Emotions: what we label emotions are the cognitive interpretations that we attribute to the sensory feelings. One might attribute the hair rising on the back of the neck and an adrenaline rush as fear or anger. A chill going up the spine may be fear or a cold draft. Again, our interpretations are based in large part on our experiences. If a Doberman pincher entered a yard with you, you may feel fear or friendship depending upon your experience with dogs. The person without fear is less likely to get bitten.

Overt Behavior:

Anything that can be observed by another is considered to be overt behavior. Facial grimaces, color changes, movement and the like can all be observed. Once one has overtly responded to a stimulus, their reaction may become a stimulus for another person who is unaware of the covert behaviors [cognitive processing] that has occurred and responds only to the overt behavior. Thus, the dog may respond to the signs of fear and withdrawal or running which may influence it to attack.

In the above examples, we attempt to indicate some of the intimate dances that occur both internally and externally.

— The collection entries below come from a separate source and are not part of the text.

glycerol-1-phosphate phosphohydrolase | H2O + DL-Glyceryl 1-phosphate <-> Phosphate + glyc | cytosol | - | - | -
4a-hydroxytetrahydrobiopterin hydro-lyase | Tetrahydrobiopterin-4a-carbinolamine <-> H2O + 6,7-Dihydrobiopterin | cytosol | - | - | -
4-Acetamidobutyryl-CoA amidohydrolase | H2O + 4-Acetamidobutanoyl-CoA <-> ac + 4-Aminobutanoyl-CoA | cytosol | - | - | -
Acetyl-CoA:5-hydroxypentanoate CoA-transferase | Acetyl-CoA + 5-Hydroxypentanoate <-> ac + 5-Hydroxypentanoyl-CoA | cytosol | - | - | -
O3-Acetyl-L-serine acetate-lyase (adding 3,4-dihydroxypyridin-1-yl) | H+ + O-Acetyl-L-serine + 3,4-Dihydroxypyridine <-> ac + 3-(3,4-Dihydroxypyridin-1-yl)-L-alanine | cytosol | - | - | -
4-Methylumbelliferyl-acetate acylhydrolase | H2O + 4-Methylumbelliferyl acetate <-> ac + Hymecromone | cytosol | - | - | -
N-Acetyl-D-galactosaminoglycan acetylhydrolase | H2O + N-Acetyl-D-galactosaminoglycan <-> ac + D-Galactosaminoglycan | cytosol | - | - | -
Acetate:citrate-(pro-3S)-lyase(thiol-form) ligase (AMP-forming) | ATP C10H12N5O13P3 + ac + Citrate (pro-3S)-lyase (thiol form) <-> Diphosphate + AMP C10H12N5O7P + Citrate (pro-3S)-lyase (acetyl form) | cytosol | - | - | -
[Citrate-(pro-3S)-lyase](acetyl-form) hydrolase | H2O + Citrate (pro-3S)-lyase (acetyl form) <-> ac + Citrate (pro-3S)-lyase (thiol form) | cytosol | - | - | -
5-(4-Acetoxybut-1-ynyl)-2,2'-bithiophene O-acetylhydrolase | H2O + 5-(4-Acetoxybut-1-ynyl)-2,2'-bithiophene <-> ac + 5-(4-Hydroxybut-1-ynyl)-2,2'-bithiophene | cytosol | - | - | -
5-(3,4-Diacetoxybut-1-ynyl)-2,2'-bithiophene acetylhydrolase | H2O + 5-(3,4-Diacetoxybut-1-ynyl)-2,2'-bithiophene <-> ac + 5-(3-Hydroxy-4-acetoxybut-1-ynyl)-2,2'-bithiophene | cytosol | - | - | -
N- Acetylarylalkylamine amidohydrolase | H2O + N-Acetylaralkylamine <-> ac + Aralkylamine | cytosol | - | - | -
cysteine synthase (Thiosulfate) | H+ + H2S2O3 + O-Acetyl-L-serine + Reduced thioredoxin <-> ac + so3 + L-Cysteine + Oxidized thioredoxin | cytosol | - | - | -
O-Succinyl-L-homoserine succinate-lyase (adding cysteine) | succ + Cystathionine <-> L-Cysteine + O-Succinyl-L-homoserine | cytosol | - | - | -
L-Cysteine:tRNA sulfurtransferase | L-Cysteine + 'Activated' tRNA <-> L-Serine + tRNA containing a thionucleotide | cytosol | - | - | -
L-serine:NAD+ oxidoreductase (deaminating) | H2O + NAD+ + L-Serine <-> NH3 + H+ + NADH + hpyr | cytosol | - | - | -
Pyrophosphate:L-serine O-phosphotransferase | Diphosphate + L-Serine <-> Phosphate + phosphoserine | cytosol | - | - | -
L-Serine hydro-lyase (adding homocysteine) | Homocysteine + L-Serine <-> H2O + Cystathionine | cytosol | - | - | -
Cystathionine L-homocysteine-lyase (deaminating) | H2O + Cystathionine <-> NH3 + pyr + Homocysteine | cytosol | - | - | -
Dimethylsulfonioacetate:L-homocysteine S-methyltransferase | Homocysteine + Dimethylsulfonioacetate <-> H+ + L-Methionine + S-Methylthioglycolate | cytosol | - | - | -
L-Methionine racemase | L-Methionine <-> met-D | cytosol | - | - | -
L-Methionine carboxy-lyase | L-Methionine <-> CO2 + 3-Methylthiopropanamine | cytosol | - | - | -
Formate acetyltransferase-glycine | amet + Dihydroflavodoxin + [Formate C-acetyltransferase]-glycine <-> L-Methionine + dad-5 + Flavodoxin semiquinone + [Formate C-acetyltransferase]-glycin-2-yl radical | cytosol | - | - | -
L-methionine:thioredoxin-disulfide S-oxidoreductase | H2O + L-Methionine + Oxidized thioredoxin <-> Reduced thioredoxin + L-Methionine (S)-S-oxide | cytosol | - | - | -
peptide-L-methionine:thioredoxin-disulfide S-oxidoreductase | H2O + Oxidized thioredoxin + Peptide-L-methionine <-> Reduced thioredoxin + Peptide-L-methionine (S)-S-oxide | cytosol | - | - | -
2'-Deoxyribonucleoside diphosphate:oxidized-thioredoxin | H2O + Oxidized thioredoxin + 2'-Deoxyribonucleoside diphosphate <-> Reduced thioredoxin + Ribonucleoside diphosphate | cytosol | - | - | -
2'-Deoxyribonucleoside triphosphate:oxydized-thioredoxin | H2O + Oxidized thioredoxin + 2'-Deoxyribonucleoside triphosphate <-> Reduced thioredoxin + Ribonucleoside triphosphate | cytosol | - | - | -
APSPTi | AMP C10H12N5O7P + so3 + Oxidized thioredoxin <-> aps + Reduced thioredoxin | cytosol | - | - | -
acetyl-phosphate ammonia:thioredoxin disulfide | H2O + NH3 + actp + Oxidized thioredoxin <-> Phosphate + gly + Reduced thioredoxin | cytosol | - | - | -
N-Feruloylglycine amidohydrolase | H2O + N-Feruloylglycine <-> gly + Ferulate | cytosol | - | - | -
trans-ferulate:CoASH ligase (ATP-hydrolysing) | ATP C10H12N5O13P3 + CoA + Ferulate <-> Feruloyl-CoA + Products of ATP breakdown | cytosol | - | - | -
Feruloyl-CoA:quinate O-(hydroxycinnamoyl)transferase | quin + Feruloyl-CoA <-> CoA + O-Feruloylquinate | cytosol | - | - | -
Feruloyl-CoA:galactarate O-(hydroxycinnamoyl)transferase | Feruloyl-CoA + D-Mucic acid <-> CoA + O-Feruloylgalactarate | cytosol | - | - | -
L-glutamate:histamine ligase | ATP C10H12N5O13P3 + glu-L + Histamine <-> Products of ATP breakdown + N(alpha)-gamma-L-Glutamylhistamine | cytosol | - | - | -
2,3-dihydroxybenzoate:L-serine ligase | ATP C10H12N5O13P3 + L-Serine + 2,3-Dihydroxybenzoate <-> Products of ATP breakdown + 2,3-dihydroxybenzoylserine | cytosol | - | - | -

General Dimensions of Cognitive Structures


Beliefs about SELF:


I excel beyond all other people.

I am competent in most every area.

I am competent in some areas and incompetent in others

I am incompetent in most every area.

I am worthless.


While these dimensions vary across domains, the person is likely to come to some generalized conclusion about where they fit on the scale. One cannot assume that these beliefs are, in and of themselves, positive or negative – until one looks at the OTHER dimension.

Beliefs about OTHERS:

Other people are better than I am.

Other people are just as good as I am.

Other people are not as good as I am.

These constructs go across two dimensions: performance and morality. Better performance has to do with competence. Better person has to do with moral virtue or value. I may perform better than others, but not be of the same value. One might separate ‘good’ into two categories: fit and pleasing (truth and beauty?). I may be fitter than others, but not as pleasing. In this appraisal, one also is concerned with self-affirmation and other confirmation. It is only part of the equation to believe oneself fit and find that other do not so believe, One thought is likely to erode the other. The elegance of scientific theory would include optimal truth and beauty – the theory is both an excellent fit and is pleasing.

In terms of affiliation and pleasantness, the construct is one of how other people treat me. If I believe other people adore me, it is hard, but not impossible to believe that I am worthless. Again, we have separate constructs:

People like me and treat me well.

People don’t like me and treat me badly.

People don’t like me but treat me well.

People like me but treat me badly.

However, even these constructs are not sufficient to define our overall belief about self and others for there is an aspect of control involved. I may be not so concerned as to whether people like me if I feel I am powerful. But I may not accept any positive regard for how well people treat me if I feel powerless. Thus, additional construct need to be added:

I have sufficient power to live my life as I choose.

I have limited power, but get along.

I have no power and no matter how good or bad life is, I am vulnerable.

I have great power, and need it to defend myself against evildoers.

The question of power is tied to the ability to predict and control the future, and to some extent to the expectation of success and failure. If I believe I will be successful and I believe that this success is the result of my own efforts, I am likely to feel a degree of power over may life. The questions of expectation are tied to the variables of internal or external locus of control; changeability and stability.

As these constructs indicate, there is substantial range in the way people feel about themselves and other people. The worst feeling is apparently to feel incompetent, unloved and powerless. In such a case, you are likely to have a self fulfilling prophecy that other people will treat you badly since your overt behavior is likely to lead to actions which are unlikable and potentially disruptive.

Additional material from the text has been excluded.